第74節 パレードの後で 混乱
今回は伏線だらけです。すみません。
「さてと。クリスタとやらの話を聴きにいきたのだが・・・」
宮宰様が、眉間に皺をよせて呟いた。
「兄上、殿下のお稽古はいいのですか? オットーも気にしていましたし。殿下の将来にもかかわりますから、早めにお話だけでも、しておいたほうがいいかと存じます」
宮宰様の目の色が変わった・・・
(嫌な予感がするよ・・・稽古って何の稽古なのだろう?)
宮宰様は喜々として立上って、細長い両刃の剣と一緒に、壁にかかっている、お鍋の蓋みたいな金属を取りにいった。そしてお鍋の蓋を取って、振り返って左手に構えた。お鍋の蓋の真ん中には盛り上がった、たんこぶのような丸い突起がある。
「殿下、クイズです。これはなんでしょうか?」
宮宰様はいたずらっこのような表情だ。
「え?・・・お鍋の蓋みたいですけど、それだったら、ふつう木でできていますよね・・・しかも剣と一緒に壁に掛けられているというのも変ですね」
「またまたまた。殿下はご冗談がお好きだ。これは、勿論、バックラーですよ・・・」
「バックラー?ですか・・・」
僕が訳のわからないような感じなので、フィリップさんが見かねて助け船を出してくれた。
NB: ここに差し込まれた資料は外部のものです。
# Monobactam biosynthesis - Agreia sp. COWG
KEGG pathway agx00261
Organism: Agreia sp. COWG (Prokaryotes > Bacteria > Actinomycetota > Agreia)
Class: Metabolism > Biosynthesis of other secondary metabolites

Monobactams are beta-lactam antibiotics containing a monocyclic beta-lactam nucleus, which is structurally different from penicillin and cephalosporin core structures with another fused ring. This diagram shows biosynthesis of nocardicin A, a naturally occurring monobactam, via the pentapeptide formed by condensation of L-4-hydroxyphenylglycine (L-pHPG), L-arginine and L-serine. Other naturally occurring monobactams are also shown but the biosynthetic pathway is not yet fully characterized. Sulfazecin and other 3-aminomonobactamic acid derivatives are derived from serine or threonine, and tabtoxinine-beta-lactam is a phytotoxin. Aztreonam, a synthetic monobactam originally isolated as SQ 26,180 from Chromobacterium violaceum, is the first clinically used monobactam.

Reactions:
* L-Aspartate => 4-Phospho-L-aspartate. ATP + L-Aspartate <=> ADP + 4-Phospho-L-aspartate (R00480, EC 2.7.2.4). Catalysed by aspartate kinase: ask (AGREI_0722).
* Pyruvate + L-Aspartate 4-semialdehyde => (2S,4S)-4-Hydroxy-2,3,4,5-tetrahydrodipicolinate. L-Aspartate 4-semialdehyde + Pyruvate <=> (2S,4S)-4-Hydroxy-2,3,4,5-tetrahydrodipicolinate + H2O (R10147, EC 4.3.3.7). Catalysed by 4-hydroxy-tetrahydrodipicolinate synthase: dapA (AGREI_1300).
* (2S,4S)-4-Hydroxy-2,3,4,5-tetrahydrodipicolinate => 2,3,4,5-Tetrahydrodipicolinate. 2,3,4,5-Tetrahydrodipicolinate + NAD+ + H2O <=> (2S,4S)-4-Hydroxy-2,3,4,5-tetrahydrodipicolinate + NADH + H+ (R04198, EC 1.17.1.8). Catalysed by 4-hydroxy-tetrahydrodipicolinate reductase: dapB (AGREI_1765).
* (2S,4S)-4-Hydroxy-2,3,4,5-tetrahydrodipicolinate => 2,3,4,5-Tetrahydrodipicolinate. 2,3,4,5-Tetrahydrodipicolinate + NADP+ + H2O <=> (2S,4S)-4-Hydroxy-2,3,4,5-tetrahydrodipicolinate + NADPH + H+ (R04199, EC 1.17.1.8). Catalysed by 4-hydroxy-tetrahydrodipicolinate reductase: dapB.

Other genes on the map:
* asd (AGREI_0723): aspartate-semialdehyde dehydrogenase [K00133; EC 1.2.1.11]
A KEGG organism pathway
Organism: Pyrodictium abyssi (Prokaryotes > Archaea > Thermoproteota > Pyrodictium)

Genes
PABY_07480: chorismate-binding protein [K01657; EC 4.1.3.27]
PABY_07470: aminodeoxychorismate/anthranilate synthase component II [K01658; EC 4.1.3.27]
PABY_05680: ABC transporter substrate-binding protein [K01999]
PABY_06770: ABC transporter substrate-binding protein [K01999]
PABY_11660: ABC transporter substrate-binding protein [K01999]
PABY_22790: hypothetical protein [K01999]
PABY_05650: branched-chain amino acid ABC transporter permease [K01997]
PABY_06780: branched-chain amino acid ABC transporter permease [K01997]
PABY_22810: branched-chain amino acid ABC transporter permease [K01997]
PABY_05640: branched-chain amino acid ABC transporter permease [K01998]
PABY_06790: branched-chain amino acid ABC transporter permease [K01998]
PABY_11620: branched-chain amino acid ABC transporter permease [K01998]
PABY_22800: branched-chain amino acid ABC transporter permease [K01998]
PABY_05670: ABC transporter ATP-binding protein [K01995]
PABY_06800: ABC transporter ATP-binding protein [K01995]
PABY_11650: ABC transporter ATP-binding protein [K01995]
PABY_22830: ABC transporter ATP-binding protein [K01995]
PABY_05660: ABC transporter ATP-binding protein [K01996]
PABY_06810: ABC transporter ATP-binding protein [K01996]
PABY_11640: ABC transporter ATP-binding protein [K01996]
PABY_22780: ABC transporter ATP-binding protein [K01996]
PABY_01530: long-chain fatty acid--CoA ligase [K01897; EC 6.2.1.3]
PABY_22820: long-chain fatty acid--CoA ligase [K01897; EC 6.2.1.3]
PABY_22840: class I adenylate-forming enzyme family protein [K01897; EC 6.2.1.3]
PABY_00840: ABC transporter substrate-binding protein [K02035]
PABY_14320: ABC transporter substrate-binding protein [K02035]
PABY_15490: ABC transporter substrate-binding protein [K02035]
PABY_23270: ABC transporter substrate-binding protein [K02035]
PABY_14330: ABC transporter permease [K02033]
PABY_15480: ABC transporter permease [K02033]
PABY_17300: ABC transporter permease [K02033]
PABY_23260: ABC transporter permease [K02033]
PABY_14340: ABC transporter permease [K02034]
PABY_15470: ABC transporter permease [K02034]
PABY_17290: ABC transporter permease [K02034]
PABY_23250: hypothetical protein [K02034]
PABY_14350: ABC transporter ATP-binding protein [K02031]
PABY_15460: ABC transporter ATP-binding protein [K02031]
PABY_17280: ABC transporter ATP-binding protein [K02031]
PABY_14360: ABC transporter ATP-binding protein [K02032]
PABY_15450: ABC transporter ATP-binding protein [K02032]
secY (PABY_08550): preprotein translocase subunit SecY [K03076]
ftsY (PABY_01880): signal recognition particle-docking protein FtsY [K03110]
PABY_02860: signal recognition particle protein Srp54 [K03106; EC 3.6.5.4]

The pathway described above: Quorum sensing - Pyrodictium abyssi
KEGG pathway pabi02024
Class: Cellular Processes > Cellular community - prokaryotes
# KEGG_GUANINE_NUCLEOTIDE-EXCHANGE_FACTOR

Organism: Populus trichocarpa
Source: PlantGSEA

guanine nucleotide-exchange factor

Genes (1):
- Potri.006G216900
Pathway: Arginine biosynthesis - Acetobacter persici
KEGG pathway aper00220
Organism: Acetobacter persici (Prokaryotes > Bacteria > Alphaproteobacteria > Acetobacter)
Class: Metabolism > Amino acid metabolism

Ornithine biosynthesis, glutamate => ornithine (module M00028, complete in this genome)
(1) L-Glutamate => N-Acetyl-L-glutamate. Acetyl-CoA + L-Glutamate <=> CoA + N-Acetyl-L-glutamate (R00259, EC 2.3.1.1). Catalysed by glutamate N-acetyltransferase / amino-acid N-acetyltransferase: A0U91_08935.
(2) N-Acetyl-L-glutamate => N-Acetyl-L-glutamate 5-phosphate. ATP + N-Acetyl-L-glutamate <=> ADP + N-Acetyl-L-glutamate 5-phosphate (R02649, EC 2.7.2.8). Catalysed by acetylglutamate kinase: A0U91_04860.
(3) N-Acetyl-L-glutamate 5-phosphate => N-Acetyl-L-glutamate 5-semialdehyde. N-Acetyl-L-glutamate 5-semialdehyde + Orthophosphate + NADP+ <=> N-Acetyl-L-glutamate 5-phosphate + NADPH + H+ (R03443, EC 1.2.1.38). Catalysed by N-acetyl-gamma-glutamyl-phosphate reductase: A0U91_06350.
(4) N-Acetyl-L-glutamate 5-semialdehyde => N-Acetylornithine. N-Acetylornithine + 2-Oxoglutarate <=> N-Acetyl-L-glutamate 5-semialdehyde + L-Glutamate (R02283, EC 2.6.1.11). Catalysed by acetylornithine/N-succinyldiaminopimelate aminotransferase: A0U91_04445.
(5) N-Acetylornithine <=> L-Ornithine. N-Acetylornithine + L-Glutamate <=> L-Ornithine + N-Acetyl-L-glutamate (R02282, EC 2.3.1.35). Catalysed by glutamate N-acetyltransferase / amino-acid N-acetyltransferase: A0U91_08935.

Arginine biosynthesis, ornithine => arginine (module M00844, complete in this genome)
(1) Carbamoyl phosphate + L-Ornithine => L-Citrulline. Carbamoyl phosphate + L-Ornithine <=> Orthophosphate + L-Citrulline (R01398, EC 2.1.3.3). Catalysed by ornithine carbamoyltransferase: A0U91_04450.
(2) L-Citrulline + L-Aspartate => N-(L-Arginino)succinate. ATP + L-Citrulline + L-Aspartate <=> AMP + Diphosphate + N-(L-Arginino)succinate (R01954, EC 6.3.4.5). Catalysed by argininosuccinate synthase: A0U91_00535.
(3) N-(L-Arginino)succinate => L-Arginine + Fumarate. N-(L-Arginino)succinate <=> Fumarate + L-Arginine (R01086, EC 4.3.2.1). Catalysed by argininosuccinate lyase: A0U91_03975.

Further reactions
- Ammonia => L-Glutamine. ATP + L-Glutamate + Ammonia <=> ADP + Orthophosphate + L-Glutamine (R00253, EC 6.3.1.2). Catalysed by glutamine synthetase: glnA (A0U91_05080).
- L-Arginine => L-Ornithine + Urea. L-Arginine + H2O <=> L-Ornithine + Urea (R00551, EC 3.5.3.1). Catalysed by arginase: A0U91_10660, A0U91_13175.
- L-Glutamine => Ammonia. L-Glutamine + H2O <=> L-Glutamate + Ammonia (R00256, EC 3.5.1.2). Catalysed by phosphoribosylformylglycinamidine synthase subunit PurQ / glutaminase: A0U91_02110.
- 2-Oxoglutarate => L-Glutamate. L-Aspartate + 2-Oxoglutarate <=> Oxaloacetate + L-Glutamate (R00355, EC 2.6.1.1). Catalysed by aspartate aminotransferase: A0U91_12220, A0U91_12225.

Modules complete in this genome
- Ornithine biosynthesis, glutamate => ornithine (M00028)
- Arginine biosynthesis, ornithine => arginine (M00844)
Tetrahydrobiopterin biosynthesis in Bombyx mandarina

Class: Cofactor biosynthesis. Proteins placed by automatic annotation (unreviewed entries).

Other members. Genes: LOC114246259 (A0A6J2JYL1)
Tetrahydrobiopterin biosynthesis in Salarias fasciatus

Class: Cofactor biosynthesis. Proteins placed by automatic annotation (unreviewed entries).

Sub-pathway: tetrahydrobiopterin from 7,8-dihydroneopterin triphosphate
Step 1 of 3: 6-pyruvoyltetrahydropterin synthase (EC 4.2.3.12). Genes: pts (A0A672FLG9)
  7,8-dihydroneopterin 3'-triphosphate = 6-pyruvoyl-5,6,7,8-tetrahydropterin + triphosphate + H(+) [RHEA:22048]

Not placed at a step:
Other members. Genes: pts (A0A672G8D8)
Folate transport and metabolism - Melampsora larici-populina
KEGG pathway mlr04981
Organism: Melampsora larici-populina (Eukaryotes > Fungi > Basidiomycetes > Pucciniomycetes)
Class: Organismal Systems > Digestive system

Genes:
MELLADRAFT_103442: hypothetical protein [K01934; EC 6.3.3.2]
MELLADRAFT_102871: hypothetical protein [K00288; EC 1.5.1.5, 3.5.4.9, 6.3.4.3]
MELLADRAFT_42930: hypothetical protein [K25004; EC 1.5.1.53]
MELLADRAFT_45803: hypothetical protein [K25004; EC 1.5.1.53]
MELLADRAFT_47871: hypothetical protein [K05665; EC 7.6.2.3]
MELLADRAFT_23254: hypothetical protein [K05681]
MELLADRAFT_45572: hypothetical protein [K05681]
MELLADRAFT_74086: hypothetical protein [K05681]
MELLADRAFT_39127: hypothetical protein [K01930; EC 6.3.2.17]
MELLADRAFT_104435: hypothetical protein [K00287; EC 1.5.1.3]
MELLADRAFT_53874: hypothetical protein [K00600; EC 2.1.2.1]
MELLADRAFT_51590: hypothetical protein [K00560; EC 2.1.1.45]
MELLADRAFT_26682: hypothetical protein [K00547; EC 2.1.1.10]
Carbohydrate-active enzymes of one genome, by CAZy family (locus or protein name [GenBank protein]).
Glycoside Hydrolases (GH) in 6 proteins; GlycosylTransferases (GT) in 17 proteins; Carbohydrate Esterases (CE) in 1 proteins; Carbohydrate-Binding Modules (CBM) in 2 proteins

GH13 (1): LRM49_01555 [UOG67459.1]
GH16 (2): LRM49_00115 [UOG67192.1]; LRM49_00110 [UOG67191.1]
GH23 (1): LRM49_03795 [UOG67543.1]
GH57 (1): LRM49_02045 [UOG66831.1]
GT2 (6): LRM49_03840 [UOG67163.1]; LRM49_00100 [UOG67189.1]; LRM49_00030 [UOG67176.1]; LRM49_03845 [UOG67164.1]; LRM49_03860 [UOG67166.1]; LRM49_00025 [UOG67175.1]
GT4 (5): LRM49_02345 [UOG66888.1]; LRM49_00065 [UOG67183.1]; LRM49_02350 [UOG66889.1]; LRM49_02050 [UOG66832.1]; LRM49_00060 [UOG67182.1]
GT4+GT4 (1): LRM49_03865 [UOG67167.1]
GT8 (1): LRM49_00020 [UOG67174.1]
GT28 (1): LRM49_02560 [UOG66929.1]
GT35 (1): LRM49_00800 (fragment) [UOG67318.1]
GT51 (1): LRM49_01515 [UOG67451.1]
GT119 (1): LRM49_02565 [UOG66930.1]
CE4 (1): LRM49_00215 [UOG67212.1]
CBM48+GH13 (1): LRM49_01755 [UOG67493.1]
CBM50+CBM50 (1): LRM49_00995 [UOG67352.1]

Together, these records describe Candidatus Nanosynbacter sp. HMT-352 TM7-072.
Pathway: Aminobenzoate degradation - Hymenobacter taeanensis
KEGG pathway hts00627
Organism: Hymenobacter taeanensis (Prokaryotes > Bacteria > Bacteroidota > Hymenobacter)
Class: Metabolism > Xenobiotics biodegradation and metabolism

Reactions:
* Benzoyl phosphate => Benzoate. Benzoyl phosphate + H2O <=> Benzoate + Orthophosphate (R01421, EC 3.6.1.7). Catalysed by acylphosphatase: HMJ29_11140.
* Thiobenzamide => Thiobenzamide S-oxide. Thiobenzamide + Oxygen + NADPH + H+ <=> Thiobenzamide S-oxide + NADP+ + H2O (R07836, EC 1.14.13.-). Catalysed by monooxygenase: HMJ29_12700.
* Thiobenzamide S-oxide => Thiobenzamide S,S-dioxide. Thiobenzamide S-oxide + NADPH + H+ + Oxygen <=> Thiobenzamide S,S-dioxide + NADP+ + H2O (R07837, EC 1.14.13.-). Catalysed by monooxygenase: HMJ29_12700.
* Benzamide => Benzoate. Benzamide + H2O <=> Benzoate + Ammonia (R05590, EC 3.5.1.4). Catalysed by amidase: HMJ29_00365.
Exchange and demand reactions in Marinobacterium jannaschii DSM 6295
Subsystem of EMBL GEMs Marinobacterium jannaschii DSM 6295, a genome-scale metabolic model of Marinobacterium jannaschii DSM 6295. It holds 130 reactions.

Boundary reactions, extracellular space, both ways: H2O; H+; 2-Phosphoglycolate; D-Glycerate 2-phosphate; L-Leucine; 3 Hydroxyphenylacetic acid; 3-Methylbutanoic acid; 3-Phospho-D-glycerate; 4-Hydroxybenzaldehyde; L-Alanine; 4-Hydroxy-L-threonine; Chloride; L-alanine-D-glutamate-meso-2,6-diaminoheptanedioate-D-alanine; Acetaldehyde; Acetate; Choline; Cis-Aconitate; Phosphate; Adenosine; Inosine; Ammonium; Adenine; L-Malate; L-Asparagine; D-Alanine; L-Glutamine; Glycine; L-Serine; L-Threonine; D Arabinose; Fe3+; L-Lysine; Ornithine; L-Aspartate; Potassium; L-Proline; Cellobiose; Methanol; Butanol; Butanesulfonate; Butyrate (n-C4:0); Benzaldehyde; Benzoate; Calcium; Catechol; Choline sulfate; Citrate; Magnesium; Mn2+; Co2+; Zinc; Succinate; Formate; Cold adapted KDO(2)-lipid (A); Oxalate; CO2; Cu2+; O2; L-Cystathionine; L-Glutamate; Decanoate (n-C10:0); D-Lactate; Deoxyribose; Ethanolamine; Ethanol; H2; Fe2+; Enterochelin; Formamide; D-Fructose; Sn-Glycero-3-phosphoethanolamine; D-Galactose; D-Glucuronate; Glycine betaine; Glycerol; Guanine; Hydrogen sulfide; 3-hydroxycinnamic acid; 4-Hydroxyphenylacetate; Hypoxanthine; Hexanoate (n-C6:0); Taurine; Isocitrate; Indole 3 acetaldehyde; L-Isoleucine; KDO(2)-lipid IV(A); KDO(2)-lipid (A); L-Lactate; D-Mannose 1-phosphate; Molybdate; Undecaprenyl diphosphate; Methanesulfonate; Nitrite; Nitrate; Nitric oxide; Uridine; Oxaloacetate; Octanoate (n-C8:0); Phenylacetic acid; Propionate (n-C3:0); 1-Propanol; Phenylpropanoate; L-Prolinylglycine; Putrescine; Pyruvate; Sulfate; L-Tyrosine; L-Valine; Spermidine; Urea; D-Sorbitol; Sulfite; Sulfur; Tetrathionate; Toluene; Trehalose; Thiosulfate; Undecaprenyl phosphate; Uracil; Xanthine; Xanthosine.

Boundary reactions, cytosol, leaves the system: 2-Octaprenyl-6-hydroxyphenol; P-Cresol; 4-Hydroxy-benzyl alcohol; 5'-deoxyribose; Bis-molybdopterin guanine dinucleotide; Heme O; Lipoate (protein bound); (2R,4S)-2-methyl-2,3,3,4-tetrahydroxytetrahydrofuran; Siroheme.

「殿下。シャルロッテ様が、アグネス様とお稽古しているのを、ご覧になったことがあるのではないですか?ご冗談が過ぎますぞ」
(あ、思い出した。これやばいよ。稽古って剣の稽古じゃん・・・そうだ、シャルロッテ様は、手斧の攻撃もあの鍋の蓋で防いでいたよね・・・)
「あの、稽古というのは、この小さなお鍋の蓋で、防御する練習ですか?」
周囲の3人が、当たり前じゃんって顔をしている。宮宰様は不思議そうな顔をして、僕にバックラーを手渡ししてくれた。
(うわ、意外と重いんだ・・・)
「殿下。バックラーは、細身の長剣、そこにかかっていますが、その剣とともに、合わせせ技を使いますから、単独ではあまり使わないものですぞ」
「はぁ、わかりました」
「ふむ。よろしい。あ、そうそう、あと、弓兵が接近戦の時に補助防具としても使いますな。いずれにせよ、片手で持つものです」
宮宰様は、僕の返事に満足したようで、右手の親指と人差し指で、つまむように、顎髭を撫でだした。そして、横目でフィリップさんに合図をした。フィリップが説明しろっていっているようだ。フィリップさんは、察しがいいので、すぐに話だした。
「殿下は、もう6歳ですから、剣の練習を開始しないと、手遅れになります」
「は、はい。そうなんですか」
唐突な話だったので、びっくりしてしまったが、でも、盾を持たされたということの延長線上にあることだから、そうなるのは自然な話だよね。でも手遅れって怖い言葉だ。
「そうです」きっぱりとフィリップさんは断言した。そして、僕の瞳を覗き込むように見つめながら話を続けた。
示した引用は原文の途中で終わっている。